• **Goal of the exercise**:
Transcribe all of the records precisely as they are presented.

Data items
A KEGG organism pathway
Organism: Xanthomonas vasicola pv. vasculorum (Prokaryotes > Bacteria > other Gammaproteobacteria > Xanthomonas)

Reaction sequence 1:
1) 5-Phospho-alpha-D-ribose 1-diphosphate <=> 1-(5-Phospho-D-ribosyl)-ATP. 1-(5-Phospho-D-ribosyl)-ATP + Diphosphate <=> ATP + 5-Phospho-alpha-D-ribose 1-diphosphate (R01071, EC 2.4.2.17). Catalysed by ATP phosphoribosyltransferase: C7V42_12835.
2) 1-(5-Phospho-D-ribosyl)-ATP => Phosphoribosyl-AMP. 1-(5-Phospho-D-ribosyl)-ATP + H2O <=> Phosphoribosyl-AMP + Diphosphate (R04035, EC 3.6.1.31). Catalysed by phosphoribosyl-AMP cyclohydrolase / phosphoribosyl-ATP pyrophosphohydrolase: C7V42_12800.
3) Phosphoribosyl-AMP => 5-(5-Phospho-D-ribosylaminoformimino)-1-(5-phosphoribosyl)-imidazole-4-carboxamide. Phosphoribosyl-AMP + H2O <=> 5-(5-Phospho-D-ribosylaminoformimino)-1-(5-phosphoribosyl)-imidazole-4-carboxamide (R04037, EC 3.5.4.19). Catalysed by phosphoribosyl-AMP cyclohydrolase / phosphoribosyl-ATP pyrophosphohydrolase: C7V42_12800.
4) 5-(5-Phospho-D-ribosylaminoformimino)-1-(5-phosphoribosyl)-imidazole-4-carboxamide <=> N-(5'-Phospho-D-1'-ribulosylformimino)-5-amino-1-(5''-phospho-D-ribosyl)-4-imidazolecarboxamide (R04640, EC 5.3.1.16). Catalysed by phosphoribosylformimino-5-aminoimidazole carboxamide ribotide isomerase: hisA (C7V42_12810).
5) N-(5'-Phospho-D-1'-ribulosylformimino)-5-amino-1-(5''-phospho-D-ribosyl)-4-imidazolecarboxamide => D-erythro-1-(Imidazol-4-yl)glycerol 3-phosphate. N-(5'-Phospho-D-1'-ribulosylformimino)-5-amino-1-(5''-phospho-D-ribosyl)-4-imidazolecarboxamide + L-Glutamine <=> D-erythro-1-(Imidazol-4-yl)glycerol 3-phosphate + 1-(5'-Phosphoribosyl)-5-amino-4-imidazolecarboxamide + L-Glutamate (R04558, EC 4.3.2.10). Catalysed by imidazole glycerol-phosphate synthase subunit HisF: C7V42_12805; imidazole glycerol-phosphate synthase subunit HisH: hisH (C7V42_12815).
6) D-erythro-1-(Imidazol-4-yl)glycerol 3-phosphate => 3-(Imidazol-4-yl)-2-oxopropyl phosphate. D-erythro-1-(Imidazol-4-yl)glycerol 3-phosphate <=> 3-(Imidazol-4-yl)-2-oxopropyl phosphate + H2O (R03457, EC 4.2.1.19). Catalysed by imidazoleglycerol-phosphate dehydratase / histidinol-phosphatase: C7V42_12820.
7) 3-(Imidazol-4-yl)-2-oxopropyl phosphate <=> L-Histidinol phosphate. L-Histidinol phosphate + 2-Oxoglutarate <=> 3-(Imidazol-4-yl)-2-oxopropyl phosphate + L-Glutamate (R03243, EC 2.6.1.9). Catalysed by histidinol-phosphate aminotransferase: C7V42_08745, C7V42_12825, C7V42_17635.
8) L-Histidinol phosphate => L-Histidinol. L-Histidinol phosphate + H2O <=> L-Histidinol + Orthophosphate (R03013, EC 3.1.3.15). Catalysed by imidazoleglycerol-phosphate dehydratase / histidinol-phosphatase: C7V42_12820.
9) L-Histidinol => L-Histidinal. L-Histidinol + NAD+ <=> L-Histidinal + NADH + H+ (R03012, EC 1.1.1.23). Catalysed by histidinol dehydrogenase: hisD (C7V42_12830).
10) L-Histidinal => L-Histidine. L-Histidinal + H2O + NAD+ <=> L-Histidine + NADH + H+ (R01163, EC 1.1.1.23). Catalysed by histidinol dehydrogenase: hisD.

Reaction sequence 2:
1) L-Histidine => Urocanate. L-Histidine <=> Urocanate + Ammonia (R01168, EC 4.3.1.3). Catalysed by histidine ammonia-lyase: hutH (C7V42_08810).
2) Urocanate => 4-Imidazolone-5-propanoate. 4-Imidazolone-5-propanoate <=> Urocanate + H2O (R02914, EC 4.2.1.49). Catalysed by urocanate hydratase: C7V42_08800.
3) 4-Imidazolone-5-propanoate => N-Formimino-L-glutamate. 4-Imidazolone-5-propanoate + H2O <=> N-Formimino-L-glutamate (R02288, EC 3.5.2.7). Catalysed by imidazolonepropionase: C7V42_08815.
4) N-Formimino-L-glutamate => N-Formyl-L-glutamate. N-Formimino-L-glutamate + H2O <=> N-Formyl-L-glutamate + Ammonia (R02286, EC 3.5.3.13). Catalysed by formimidoylglutamate deiminase: C7V42_08820.
5) N-Formyl-L-glutamate => L-Glutamate. N-Formyl-L-glutamate + H2O <=> Formate + L-Glutamate (R00525, EC 3.5.1.68). Catalysed by N-formylglutamate deformylase: hutG (C7V42_08805).

Further reactions:
  L-Glutamate + L-Cysteine => gamma-L-Glutamyl-L-cysteine. ATP + L-Glutamate + L-Cysteine <=> ADP + Orthophosphate + gamma-L-Glutamyl-L-cysteine (R00894, EC 6.3.2.2). Catalysed by glutamate---cysteine ligase: C7V42_18220.
  L-Histidine => Hercynine. L-Histidine + 3 S-Adenosyl-L-methionine + H+ <=> Hercynine + 3 S-Adenosyl-L-homocysteine (R01169, EC 2.1.1.44). Catalysed by L-histidine Nalpha-methyltransferase: egtD (C7V42_00720), egtD (C7V42_00735).
  N-Methylhistamine => Methylimidazole acetaldehyde. N-Methylhistamine + H2O + Oxygen <=> Methylimidazole acetaldehyde + Ammonia + Hydrogen peroxide (R04674, EC 1.4.3.4). Catalysed by monoamine oxidase: C7V42_17650.

The pathway described above: Histidine metabolism - Xanthomonas vasicola pv. vasculorum
KEGG pathway xva00340
Class: Metabolism > Amino acid metabolism

Modules complete in this genome:
  Histidine biosynthesis, PRPP => histidine (M00026)
  Histidine degradation, histidine => N-formiminoglutamate => glutamate (M00045)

• **Solved problem**:
A KEGG organism pathway
Organism: Xanthomonas vasicola pv. vasculorum (Prokaryotes > Bacteria > other Gammaproteobacteria > Xanthomonas)

Reaction sequence 1:
1) 5-Phospho-alpha-D-ribose 1-diphosphate <=> 1-(5-Phospho-D-ribosyl)-ATP. 1-(5-Phospho-D-ribosyl)-ATP + Diphosphate <=> ATP + 5-Phospho-alpha-D-ribose 1-diphosphate (R01071, EC 2.4.2.17). Catalysed by ATP phosphoribosyltransferase: C7V42_12835.
2) 1-(5-Phospho-D-ribosyl)-ATP => Phosphoribosyl-AMP. 1-(5-Phospho-D-ribosyl)-ATP + H2O <=> Phosphoribosyl-AMP + Diphosphate (R04035, EC 3.6.1.31). Catalysed by phosphoribosyl-AMP cyclohydrolase / phosphoribosyl-ATP pyrophosphohydrolase: C7V42_12800.
3) Phosphoribosyl-AMP => 5-(5-Phospho-D-ribosylaminoformimino)-1-(5-phosphoribosyl)-imidazole-4-carboxamide. Phosphoribosyl-AMP + H2O <=> 5-(5-Phospho-D-ribosylaminoformimino)-1-(5-phosphoribosyl)-imidazole-4-carboxamide (R04037, EC 3.5.4.19). Catalysed by phosphoribosyl-AMP cyclohydrolase / phosphoribosyl-ATP pyrophosphohydrolase: C7V42_12800.
4) 5-(5-Phospho-D-ribosylaminoformimino)-1-(5-phosphoribosyl)-imidazole-4-carboxamide <=> N-(5'-Phospho-D-1'-ribulosylformimino)-5-amino-1-(5''-phospho-D-ribosyl)-4-imidazolecarboxamide (R04640, EC 5.3.1.16). Catalysed by phosphoribosylformimino-5-aminoimidazole carboxamide ribotide isomerase: hisA (C7V42_12810).
5) N-(5'-Phospho-D-1'-ribulosylformimino)-5-amino-1-(5''-phospho-D-ribosyl)-4-imidazolecarboxamide => D-erythro-1-(Imidazol-4-yl)glycerol 3-phosphate. N-(5'-Phospho-D-1'-ribulosylformimino)-5-amino-1-(5''-phospho-D-ribosyl)-4-imidazolecarboxamide + L-Glutamine <=> D-erythro-1-(Imidazol-4-yl)glycerol 3-phosphate + 1-(5'-Phosphoribosyl)-5-amino-4-imidazolecarboxamide + L-Glutamate (R04558, EC 4.3.2.10). Catalysed by imidazole glycerol-phosphate synthase subunit HisF: C7V42_12805; imidazole glycerol-phosphate synthase subunit HisH: hisH (C7V42_12815).
6) D-erythro-1-(Imidazol-4-yl)glycerol 3-phosphate => 3-(Imidazol-4-yl)-2-oxopropyl phosphate. D-erythro-1-(Imidazol-4-yl)glycerol 3-phosphate <=> 3-(Imidazol-4-yl)-2-oxopropyl phosphate + H2O (R03457, EC 4.2.1.19). Catalysed by imidazoleglycerol-phosphate dehydratase / histidinol-phosphatase: C7V42_12820.
7) 3-(Imidazol-4-yl)-2-oxopropyl phosphate <=> L-Histidinol phosphate. L-Histidinol phosphate + 2-Oxoglutarate <=> 3-(Imidazol-4-yl)-2-oxopropyl phosphate + L-Glutamate (R03243, EC 2.6.1.9). Catalysed by histidinol-phosphate aminotransferase: C7V42_08745, C7V42_12825, C7V42_17635.
8) L-Histidinol phosphate => L-Histidinol. L-Histidinol phosphate + H2O <=> L-Histidinol + Orthophosphate (R03013, EC 3.1.3.15). Catalysed by imidazoleglycerol-phosphate dehydratase / histidinol-phosphatase: C7V42_12820.
9) L-Histidinol => L-Histidinal. L-Histidinol + NAD+ <=> L-Histidinal + NADH + H+ (R03012, EC 1.1.1.23). Catalysed by histidinol dehydrogenase: hisD (C7V42_12830).
10) L-Histidinal => L-Histidine. L-Histidinal + H2O + NAD+ <=> L-Histidine + NADH + H+ (R01163, EC 1.1.1.23). Catalysed by histidinol dehydrogenase: hisD.

Reaction sequence 2:
1) L-Histidine => Urocanate. L-Histidine <=> Urocanate + Ammonia (R01168, EC 4.3.1.3). Catalysed by histidine ammonia-lyase: hutH (C7V42_08810).
2) Urocanate => 4-Imidazolone-5-propanoate. 4-Imidazolone-5-propanoate <=> Urocanate + H2O (R02914, EC 4.2.1.49). Catalysed by urocanate hydratase: C7V42_08800.
3) 4-Imidazolone-5-propanoate => N-Formimino-L-glutamate. 4-Imidazolone-5-propanoate + H2O <=> N-Formimino-L-glutamate (R02288, EC 3.5.2.7). Catalysed by imidazolonepropionase: C7V42_08815.
4) N-Formimino-L-glutamate => N-Formyl-L-glutamate. N-Formimino-L-glutamate + H2O <=> N-Formyl-L-glutamate + Ammonia (R02286, EC 3.5.3.13). Catalysed by formimidoylglutamate deiminase: C7V42_08820.
5) N-Formyl-L-glutamate => L-Glutamate. N-Formyl-L-glutamate + H2O <=> Formate + L-Glutamate (R00525, EC 3.5.1.68). Catalysed by N-formylglutamate deformylase: hutG (C7V42_08805).

Further reactions:
  L-Glutamate + L-Cysteine => gamma-L-Glutamyl-L-cysteine. ATP + L-Glutamate + L-Cysteine <=> ADP + Orthophosphate + gamma-L-Glutamyl-L-cysteine (R00894, EC 6.3.2.2). Catalysed by glutamate---cysteine ligase: C7V42_18220.
  L-Histidine => Hercynine. L-Histidine + 3 S-Adenosyl-L-methionine + H+ <=> Hercynine + 3 S-Adenosyl-L-homocysteine (R01169, EC 2.1.1.44). Catalysed by L-histidine Nalpha-methyltransferase: egtD (C7V42_00720), egtD (C7V42_00735).
  N-Methylhistamine => Methylimidazole acetaldehyde. N-Methylhistamine + H2O + Oxygen <=> Methylimidazole acetaldehyde + Ammonia + Hydrogen peroxide (R04674, EC 1.4.3.4). Catalysed by monoamine oxidase: C7V42_17650.

The pathway described above: Histidine metabolism - Xanthomonas vasicola pv. vasculorum
KEGG pathway xva00340
Class: Metabolism > Amino acid metabolism

Modules complete in this genome:
  Histidine biosynthesis, PRPP => histidine (M00026)
  Histidine degradation, histidine => N-formiminoglutamate => glutamate (M00045)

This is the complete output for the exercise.